**Task brief:** Nothing but the lines from the one that contains "## Related pathways" through the end of the data should be reproduced, and each must match exactly.

**Given records:**

Pathway: Pentose phosphate pathway - Calothrix sp. PCC 7507
KEGG pathway calo00030
Organism: Calothrix sp. PCC 7507 (Prokaryotes > Bacteria > Cyanobacteriota > Calothrix)
Class: Metabolism > Carbohydrate metabolism

The pentose phosphate pathway is a process of glucose turnover that produces NADPH as reducing equivalents and pentoses as essential parts of nucleotides. There are two different phases in the pathway. One is irreversible oxidative phase in which glucose-6P is converted to ribulose-5P by oxidative decarboxylation, and NADPH is generated. The other is reversible non-oxidative phase in which phosphorylated sugars are interconverted to generate xylulose-5P, ribulose-5P, and ribose-5P. Phosphoribosyl pyrophosphate (PRPP) formed from ribose-5P is an activated compound used in the biosynthesis of histidine and purine/pyrimidine nucleotides. This pathway map also shows the Entner-Doudoroff pathway where 6-P-gluconate is dehydrated and then cleaved into pyruvate and glyceraldehyde-3P.

## Pentose phosphate pathway (Pentose phosphate cycle) (module M00004, complete in this genome)
1) beta-D-Glucose 6-phosphate => D-Glucono-1,5-lactone 6-phosphate. beta-D-Glucose 6-phosphate + NADP+ <=> D-Glucono-1,5-lactone 6-phosphate + NADPH + H+ (R02736, EC 1.1.1.363, 1.1.1.49). Catalysed by glucose-6-phosphate 1-dehydrogenase: Cal7507_4560. Alternatively: beta-D-Glucose 6-phosphate + NAD+ <=> D-Glucono-1,5-lactone 6-phosphate + NADH + H+ (R10907, EC 1.1.1.363). Catalysed by glucose-6-phosphate 1-dehydrogenase: Cal7507_4560.
2) D-Glucono-1,5-lactone 6-phosphate => 6-Phospho-D-gluconate. D-Glucono-1,5-lactone 6-phosphate + H2O <=> 6-Phospho-D-gluconate (R02035, EC 3.1.1.31). Catalysed by 6-phosphogluconolactonase: Cal7507_0219.
3) 6-Phospho-D-gluconate => D-Ribulose 5-phosphate. 6-Phospho-D-gluconate + NADP+ <=> D-Ribulose 5-phosphate + CO2 + NADPH + H+ (R01528, EC 1.1.1.44). Catalysed by 6-phosphogluconate dehydrogenase: Cal7507_4692. Alternatively: 6-Phospho-D-gluconate + NAD+ <=> D-Ribulose 5-phosphate + CO2 + NADH + H+ (R10221, EC 1.1.1.343). Catalysed by 6-phosphogluconate dehydrogenase: Cal7507_4692.
4) D-Ribulose 5-phosphate <=> D-Xylulose 5-phosphate (R01529, EC 5.1.3.1). Catalysed by ribulose-phosphate 3-epimerase: Cal7507_3969.
5) From the product of step 3: D-Ribulose 5-phosphate <=> D-Ribose 5-phosphate. D-Ribose 5-phosphate <=> D-Ribulose 5-phosphate (R01056, EC 5.3.1.6). Catalysed by ribose 5-phosphate isomerase A: Cal7507_1861.
6) D-Ribose 5-phosphate + D-Xylulose 5-phosphate <=> Sedoheptulose 7-phosphate + D-Glyceraldehyde 3-phosphate. Sedoheptulose 7-phosphate + D-Glyceraldehyde 3-phosphate <=> D-Ribose 5-phosphate + D-Xylulose 5-phosphate (R01641, EC 2.2.1.1). Catalysed by transketolase: Cal7507_2455, Cal7507_5112.
7) Sedoheptulose 7-phosphate + D-Glyceraldehyde 3-phosphate <=> D-Erythrose 4-phosphate + D-Fructose 6-phosphate (R08575, EC 2.2.1.2). Catalysed by transaldolase: Cal7507_1038, Cal7507_2853, Cal7507_4559.
8) D-Erythrose 4-phosphate + D-Xylulose 5-phosphate <=> D-Fructose 6-phosphate + D-Glyceraldehyde 3-phosphate. D-Fructose 6-phosphate + D-Glyceraldehyde 3-phosphate <=> D-Erythrose 4-phosphate + D-Xylulose 5-phosphate (R01067, EC 2.2.1.1). Catalysed by transketolase: Cal7507_2455, Cal7507_5112.
9) D-Fructose 6-phosphate <=> alpha-D-Glucose 6-phosphate. alpha-D-Glucose 6-phosphate <=> D-Fructose 6-phosphate (R13199, EC 5.3.1.9). Catalysed by glucose-6-phosphate isomerase: Cal7507_0802.
10) alpha-D-Glucose 6-phosphate <=> beta-D-Glucose 6-phosphate (R02739, EC 5.3.1.9). Catalysed by glucose-6-phosphate isomerase: Cal7507_0802.

## Further reactions
* D-Fructose 1,6-bisphosphate <=> D-Glyceraldehyde 3-phosphate. D-Fructose 1,6-bisphosphate <=> Glycerone phosphate + D-Glyceraldehyde 3-phosphate (R01068, EC 4.1.2.13). Catalysed by fructose-bisphosphate aldolase, class II: Cal7507_0397; fructose-bisphosphate aldolase, class I: Cal7507_5192.
* 2-Dehydro-3-deoxy-6-phospho-D-gluconate <=> D-Glyceraldehyde 3-phosphate + Pyruvate (R05605, EC 4.1.2.14). Catalysed by 2-dehydro-3-deoxyphosphogluconate aldolase / (4S)-4-hydroxy-2-oxoglutarate aldolase: Cal7507_2457.
* D-Ribose 5-phosphate <=> 5-Phospho-alpha-D-ribose 1-diphosphate. ATP + D-Ribose 5-phosphate <=> AMP + 5-Phospho-alpha-D-ribose 1-diphosphate (R01049, EC 2.7.6.1). Catalysed by ribose-phosphate pyrophosphokinase: Cal7507_1994.
* D-Xylulose 5-phosphate => D-Glyceraldehyde 3-phosphate. D-Xylulose 5-phosphate + Orthophosphate <=> Acetyl phosphate + D-Glyceraldehyde 3-phosphate + H2O (R01621, EC 4.1.2.9). Catalysed by xylulose-5-phosphate/fructose-6-phosphate phosphoketolase: Cal7507_2843.
* D-Fructose 1,6-bisphosphate => D-Fructose 6-phosphate. D-Fructose 1,6-bisphosphate + H2O <=> D-Fructose 6-phosphate + Orthophosphate (R00762, EC 3.1.3.11). Catalysed by fructose-1,6-bisphosphatase I: Cal7507_4558; fructose-1,6-bisphosphatase II / sedoheptulose-1,7-bisphosphatase: Cal7507_1915.
* alpha-D-Glucose 6-phosphate <=> beta-D-Fructose 6-phosphate (R02740, EC 5.3.1.9). Catalysed by glucose-6-phosphate isomerase: Cal7507_0802.
* D-Gluconic acid => 6-Phospho-D-gluconate. ATP + D-Gluconic acid <=> ADP + 6-Phospho-D-gluconate (R01737, EC 2.7.1.12). Catalysed by gluconokinase: Cal7507_2484.
* D-Ribose <=> D-Ribose 5-phosphate. ATP + D-Ribose <=> ADP + D-Ribose 5-phosphate (R01051, EC 2.7.1.15). Catalysed by ribokinase: Cal7507_2244.
* beta-D-Glucose <=> D-Glucono-1,5-lactone. beta-D-Glucose + NAD+ <=> D-Glucono-1,5-lactone + NADH + H+ (R01520, EC 1.1.1.47). Catalysed by glucose 1-dehydrogenase: Cal7507_3674.
* beta-D-Glucose <=> D-Glucono-1,5-lactone. beta-D-Glucose + NADP+ <=> D-Glucono-1,5-lactone + NADPH + H+ (R01521, EC 1.1.1.47). Catalysed by glucose 1-dehydrogenase: Cal7507_3674.
* 2-Deoxy-D-ribose 5-phosphate <=> D-Glyceraldehyde 3-phosphate. 2-Deoxy-D-ribose 5-phosphate <=> D-Glyceraldehyde 3-phosphate + Acetaldehyde (R01066, EC 4.1.2.4). Catalysed by deoxyribose-phosphate aldolase: Cal7507_3544.
* Deoxyribose <=> 2-Deoxy-D-ribose 5-phosphate. 2-Deoxy-D-ribose 5-phosphate + ADP <=> Deoxyribose + ATP (R02750, EC 2.7.1.15). Catalysed by ribokinase: Cal7507_2244.

## Compounds on the map
Pyruvate; D-Glucose; D-Fructose 6-phosphate; D-Ribose 5-phosphate; D-Glyceraldehyde 3-phosphate; 5-Phospho-alpha-D-ribose 1-diphosphate; D-Ribose; 3-Phospho-D-glycerate; D-Glucono-1,5-lactone; D-Ribulose 5-phosphate; 2-Dehydro-3-deoxy-D-gluconate; beta-D-Glucose; D-Xylulose 5-phosphate; D-Gluconic acid; D-Glycerate; D-Erythrose 4-phosphate; 6-Phospho-D-gluconate; D-Fructose 1,6-bisphosphate; D-Glyceraldehyde; alpha-D-Ribose 1-phosphate; 2-Phospho-D-glycerate; alpha-D-Glucose 6-phosphate; 2-Deoxy-D-ribose 1-phosphate; 2-Deoxy-D-ribose 5-phosphate; D-Ribose 1,5-bisphosphate; beta-D-Glucose 6-phosphate; D-Ribulose 1,5-bisphosphate; 6-Phospho-2-dehydro-D-gluconate; D-Glucono-1,5-lactone 6-phosphate; Deoxyribose; Sedoheptulose; 2-Amino-2-deoxy-D-gluconate; 2-Dehydro-3-deoxy-6-phospho-D-gluconate; Sedoheptulose 7-phosphate; D-arabino-Hex-3-ulose 6-phosphate; 2-Keto-D-gluconic acid; D-Glucosaminate-6-phosphate

## Modules complete in this genome
* Pentose phosphate pathway (Pentose phosphate cycle) (M00004)
* PRPP biosynthesis, ribose-5P => PRPP (M00005)
* Pentose phosphate pathway, oxidative phase, glucose-6P => ribulose-5P (M00006)
* Pentose phosphate pathway, non-oxidative phase, fructose-6P => ribose-5P (M00007)

## Related pathways
* Glycolysis / Gluconeogenesis; Pentose and glucuronate interconversions; Galactose metabolism; Purine metabolism; Pyrimidine metabolism; Histidine metabolism; Glyoxylate and dicarboxylate metabolism; Vitamin B6 metabolism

**Answer section:**
## Related pathways
* Glycolysis / Gluconeogenesis; Pentose and glucuronate interconversions; Galactose metabolism; Purine metabolism; Pyrimidine metabolism; Histidine metabolism; Glyoxylate and dicarboxylate metabolism; Vitamin B6 metabolism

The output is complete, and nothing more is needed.